Вдруг гаснет свет. Нападение-землетрясение-цунами-конец света? Включается музыка, и Лав берет меня за руку.
– Сюрприз!
Играет моя подборка из «Идеального голоса». Она запомнила! С того самого первого дня, когда мы ехали в «Шато» в ее «Тесле». Загораются стробоскопы, Лав стягивает блузку, скидывает юбку и распахивает боковую дверь, а там… огромный голубой бассейн. Она голая несется и прыгает в воду, я за ней. Я в ней. Моя песня сменяется ее песней, та – снова моей, и так по кругу. Это идеальный мир, где только мы вдвоем, наши тела, наша музыка, наша вода и наше будущее под сенью райских кущ. Мы трахаемся, болтаем, обнимаемся, плаваем. Мы, мы, мы… Теперь это мое любимое слово.
Лав строит планы. Мы непременно съездим в «Шато» – ей до смерти хочется картошки фри под трюфельным маслом. Мы посмотрим «Идеальный голос» – она сто лет его не пересматривала. Мы съездим в мою квартиру, чтобы забрать вещи. Мы ведь не слишком торопимся, правда?
– Нет, конечно, – шепчу я и целую ее.
Нашу идиллию нарушает громкий хлопок. Пробка от шампанского! Это Форти. Лав зовет его – он недолго мешкает, влетает к нам, шлепая толстыми ногами по узорчатой испанской плитке, и с разбегу запрыгивает в воду.
Лав визжит.
– Форти, ты не очень вовремя, – предупреждаю я, косясь на свою обнаженную девушку, которая грациозно подплывает к лестнице, подхватывает бикини и облачается в него с ловкостью девушки Бонда. Я, к сожалению, так сделать не могу.

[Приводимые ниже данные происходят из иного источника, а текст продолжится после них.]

Organism: Macaca mulatta
Source: Gene Ontology annotations
Aspect: biological process
Evidence codes: IBA biological aspect of ancestor; IEA electronic annotation

Genes annotated directly (1):
- PIK3C3 (phosphatidylinositol 3-kinase catalytic subunit type 3): involved in, IEA; IBA

Genes annotated directly: involved in, IEA (6):
- ACBD5 (acyl-CoA binding domain containing 5)
- SQSTM1 (sequestosome 1)
- PEX5 (peroxisomal biogenesis factor 5)
- PJVK (pejvakin)
- PEX2 (peroxisomal biogenesis factor 2)
- ATM (ATM serine/threonine kinase)

Genes annotated directly: involved in, IBA (7):
ATG2A, ATG2B, PIK3R4, RB1CC1, WDR45B, WIPI1, WIPI2

GO term: pexophagy
The selective autophagy process in which a peroxisome is degraded by macroautophagy.
Identifier: GO:0000425
Synonyms: macropexophagy
Parent terms: is a macroautophagy; is a autophagy of peroxisome
Phenotype: normal number of Rad52 foci during cellular response to bleomycin
Species: Schizosaccharomyces pombe
Database: PomBase single-locus phenotype annotations
Description: A cell phenotype observed in the vegetative growth phase of the life cycle in which the number of sites at which the protein Rad52 (also called Rad22) accumulates is normal (i.e. indistinguishable from wild type) during a cellular response to bleomycin.
Identifier: FYPO:0005437
Synonyms: normal number of Rad22 foci during cellular response to bleomycin; normal number of Rad52 foci during cellular response to bleomycin during vegetative growth
Parent terms: is a normal number of Rad52 foci during vegetative growth

Genes whose perturbation gives this phenotype (1):
- cut8 (nuclear proteasome tethering factor Cut8): cut8delta (deletion, microscopy) PMID:17178839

Мои шорты далеко, на шезлонге.
Форти хлопает в ладоши, как морской лев, и под вопросительным взглядом Лав я смиренно пожимаю плечами. Он переплывает бассейн, находит пульт управления, и вот уже огромный проекционный экран разворачивается на дальней стене.
– Мы смотрим тут фильмы, – говорит Лав.
Кое-как, непослушными пальцами, Форти, уже, похоже, нюхнувший крэка, вводит адрес новостного голливудского сайта – Deadline.com.

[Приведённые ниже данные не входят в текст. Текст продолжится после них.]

Genes annotated directly: involved in, IEA (459):
alcS, ANIA_00029, ANIA_00042, ANIA_00208, ANIA_00217, ANIA_00233, ANIA_00250, ANIA_00257, ANIA_00366, ANIA_00382, ANIA_00399, ANIA_00418, ANIA_00471, ANIA_00473, ANIA_00497, ANIA_00501, ANIA_00528, ANIA_00547, ANIA_00581, ANIA_00601, ANIA_00614, ANIA_00660, ANIA_00713, ANIA_00771, ANIA_00782,
ANIA_00789, ANIA_00811, ANIA_00830, ANIA_00856, ANIA_00870, ANIA_00890, ANIA_00930, ANIA_00938, ANIA_00993, ANIA_01014, ANIA_01061, ANIA_01073, ANIA_01109, ANIA_01110, ANIA_01145, ANIA_01174, ANIA_01185, ANIA_01186, ANIA_01276, ANIA_01423, ANIA_01427, ANIA_01457, ANIA_01472, ANIA_01489, ANIA_01506,
ANIA_01577, ANIA_01581, ANIA_01631, ANIA_01659, ANIA_01681, ANIA_01702, ANIA_01724, ANIA_01795, ANIA_01797, ANIA_01830, ANIA_01865, ANIA_01876, ANIA_01889, ANIA_01917, ANIA_01920, ANIA_02043, ANIA_02074, ANIA_02173, ANIA_02196, ANIA_02201, ANIA_02232, ANIA_02282, ANIA_02287, ANIA_02288, ANIA_02308,
ANIA_02321, ANIA_02344, ANIA_02358, ANIA_02368, ANIA_02401, ANIA_02465, ANIA_02466, ANIA_02468, ANIA_02475, ANIA_02544, ANIA_02560, ANIA_02584, ANIA_02585, ANIA_02591, ANIA_02598, ANIA_02601, ANIA_02614, ANIA_02625, ANIA_02656, ANIA_02663, ANIA_02665, ANIA_02729, ANIA_02746, ANIA_02781, ANIA_02783,
ANIA_02814, ANIA_02822, ANIA_02831, ANIA_02840, ANIA_02864, ANIA_02958, ANIA_02959, ANIA_02962, ANIA_02974, ANIA_03066, ANIA_03081, ANIA_03115, ANIA_03143, ANIA_03195, ANIA_03199, ANIA_03204, ANIA_03220, ANIA_03221, ANIA_03231, ANIA_03232, ANIA_03233, ANIA_03247, ANIA_03261, ANIA_03287, ANIA_03301,
ANIA_03304, ANIA_03329, ANIA_03345, ANIA_03347, ANIA_03357, ANIA_03359, ANIA_03408, ANIA_03479, ANIA_03498, ANIA_03503, ANIA_03515, ANIA_03556, ANIA_03658, ANIA_03722, ANIA_03776, ANIA_03836, ANIA_03876, ANIA_03915, ANIA_03952, ANIA_03988, ANIA_03990, ANIA_03997, ANIA_04019, ANIA_04064, ANIA_04097,
ANIA_04098, ANIA_04106, ANIA_04107, ANIA_04109, ANIA_04124, ANIA_04129, ANIA_04131, ANIA_04148, ANIA_04150, ANIA_04152, ANIA_04157, ANIA_04173, ANIA_04250, ANIA_04266, ANIA_04277, ANIA_04316, ANIA_04328, ANIA_04337, ANIA_04352, ANIA_04374, ANIA_04378, ANIA_04402, ANIA_04478, ANIA_04481, ANIA_04482,
ANIA_04526, ANIA_04590, ANIA_04604, ANIA_04621, ANIA_04628, ANIA_04630, ANIA_04640, ANIA_04649, ANIA_04749, ANIA_04772, ANIA_04816, ANIA_04826, ANIA_05029, ANIA_05032, ANIA_05035, ANIA_05050, ANIA_05067, ANIA_05103, ANIA_05104, ANIA_05132, ANIA_05140, ANIA_05187, ANIA_05236, ANIA_05263, ANIA_05275,
ANIA_05291, ANIA_05302, ANIA_05304, ANIA_05347, ANIA_05356, ANIA_05394, ANIA_05545, ANIA_05549, ANIA_05551, ANIA_05596, ANIA_05636, ANIA_05650, ANIA_05678, ANIA_05734, ANIA_05742, ANIA_05801, ANIA_05821, ANIA_05856, ANIA_05860, ANIA_05890, ANIA_05917, ANIA_05935, ANIA_05968, ANIA_06053, ANIA_06088,
ANIA_06095, ANIA_06098, ANIA_06107, ANIA_06118, ANIA_06216, ANIA_06254, ANIA_06311, ANIA_06381, ANIA_06387, ANIA_06412, ANIA_06429, ANIA_06436, ANIA_06452, ANIA_06454, ANIA_06461, ANIA_06468, ANIA_06481, ANIA_06623, ANIA_06669, ANIA_06703, ANIA_06757, ANIA_06770, ANIA_06778, ANIA_06783, ANIA_06805,
ANIA_06811, ANIA_06831, ANIA_06834, ANIA_06845, ANIA_06848, ANIA_06870, ANIA_06883, ANIA_06923, ANIA_06934, ANIA_06940, ANIA_06960, ANIA_06986, ANIA_07021, ANIA_07027, ANIA_07067, ANIA_07088, ANIA_07097, ANIA_07119, ANIA_07137, ANIA_07138, ANIA_07147, ANIA_07150, ANIA_07173, ANIA_07240, ANIA_07242,
ANIA_07243, ANIA_07250, ANIA_07287, ANIA_07304, ANIA_07344, ANIA_07351, ANIA_07373, ANIA_07380, ANIA_07392, ANIA_07510, ANIA_07557, ANIA_07571, ANIA_07618, ANIA_07648, ANIA_07667, ANIA_07671, ANIA_07673, ANIA_07702, ANIA_07796, ANIA_07797, ANIA_07866, ANIA_07898, ANIA_07916, ANIA_07938, ANIA_07955,
ANIA_07958, ANIA_07967, ANIA_08018, ANIA_08029, ANIA_08084, ANIA_08100, ANIA_08112, ANIA_08127, ANIA_08198, ANIA_08248, ANIA_08279, ANIA_08318, ANIA_08334, ANIA_08342, ANIA_08344, ANIA_08347, ANIA_08352, ANIA_08366, ANIA_08374, ANIA_08390, ANIA_08394, ANIA_08400, ANIA_08423, ANIA_08448, ANIA_08464,
ANIA_08467, ANIA_08495, ANIA_08502, ANIA_08507, ANIA_08536, ANIA_08538, ANIA_08556, ANIA_08595, ANIA_08623, ANIA_08647, ANIA_08659, ANIA_08726, ANIA_08737, ANIA_08768, ANIA_08785, ANIA_08789, ANIA_08791, ANIA_08812, ANIA_08813, ANIA_08814, ANIA_08816, ANIA_08875, ANIA_08889, ANIA_08892, ANIA_08901,
ANIA_08903, ANIA_08912, ANIA_08915, ANIA_08934, ANIA_08936, ANIA_08955, ANIA_08972, ANIA_08990, ANIA_08995, ANIA_08996, ANIA_09000, ANIA_09010, ANIA_09133, ANIA_09169, ANIA_09173, ANIA_09174, ANIA_09184, ANIA_09280, ANIA_09289, ANIA_09294, ANIA_09295, ANIA_09300, ANIA_09333, ANIA_09336, ANIA_09344,
ANIA_09370, ANIA_09379, ANIA_09392, ANIA_09393, ANIA_09441, ANIA_09456, ANIA_09472, ANIA_09490, ANIA_09494, ANIA_10075, ANIA_10115, ANIA_10136, ANIA_10155, ANIA_10172, ANIA_10203, ANIA_10221, ANIA_10267, ANIA_10319, ANIA_10321, ANIA_10332, ANIA_10410, ANIA_10428, ANIA_10445, ANIA_10487, ANIA_10658,
ANIA_10662, ANIA_10666, ANIA_10669, ANIA_10683, ANIA_10686, ANIA_10692, ANIA_10720, ANIA_10825, ANIA_10861, ANIA_10862, ANIA_10876, ANIA_10891, ANIA_10902, ANIA_10905, ANIA_10949, ANIA_10972, ANIA_11016, ANIA_11029, ANIA_11037, ANIA_11092, ANIA_11116, ANIA_11138, ANIA_11153, ANIA_11167, ANIA_11196,
ANIA_11209, ANIA_11215, ANIA_11218, ANIA_11365, ANIA_12082, apdF, atrA, atrB, atrF, azgA, B2M1L6, cch1, crnA, fcyB, fmqE, gmt1, hut1, hxnP, hxt8, mch1, mfsA, optB, optF, prnB, pxa1,
qutD, tom40, tpc1, uapA, uapC, zrfA, zrfB, zrfC, zrfD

И прямо на главной странице, во весь огромный экран высвечивается заголовок:
«Двойная сделка: Меган Эллисон приобрела для “Аннапурна” два оригинальных дебютных сценария Форти Квинна».
Я моргаю, протираю глаза и заставляю себя сохранять спокойствие. Это всего лишь заголовок. И в него вкралась досадная ошибка. Сейчас мы позвоним в журнал или на веб-сайт, и они исправят ее: добавят мое имя.
Я забираю у Форти пульт и обновляю страницу. Он наверняка уже заметил упущение и обо всем позаботился. Сейчас все будет в порядке. Интернет тормозит. А жизнь несется стрелой и оглушает. Брат с сестрой смеются, визжат и окатывают друг друга фонтанами брызг. Меня мутит. Я выскакиваю из бассейна и натягиваю шорты. В нетерпении хватаю телефон, он тут же намокает… Надо быть осторожнее. Меня бьет дрожь, соски каменеют. Отворачиваюсь к стене и открываю сайт – ничего не исправлено! И это не ошибка! В статье говорится, что оба сценария написал Форти Квинн, – и ни слова о талантливом дебютанте Джо Голдберге. Еще раз старательно вчитываюсь в первый абзац, словно мое имя зашифровано там, как тайное послание в «Коде Да Винчи». Ничего! Просматриваю до конца страницы. Пусто! Он украл мои сценарии. Он меня обманул!
– Джо?
Это Лав, моя девушка, сестра человека, который меня поимел. Она на бортике, выжимает волосы. Форти еще в воде. Где гарпун? Сейчас я его прикончу!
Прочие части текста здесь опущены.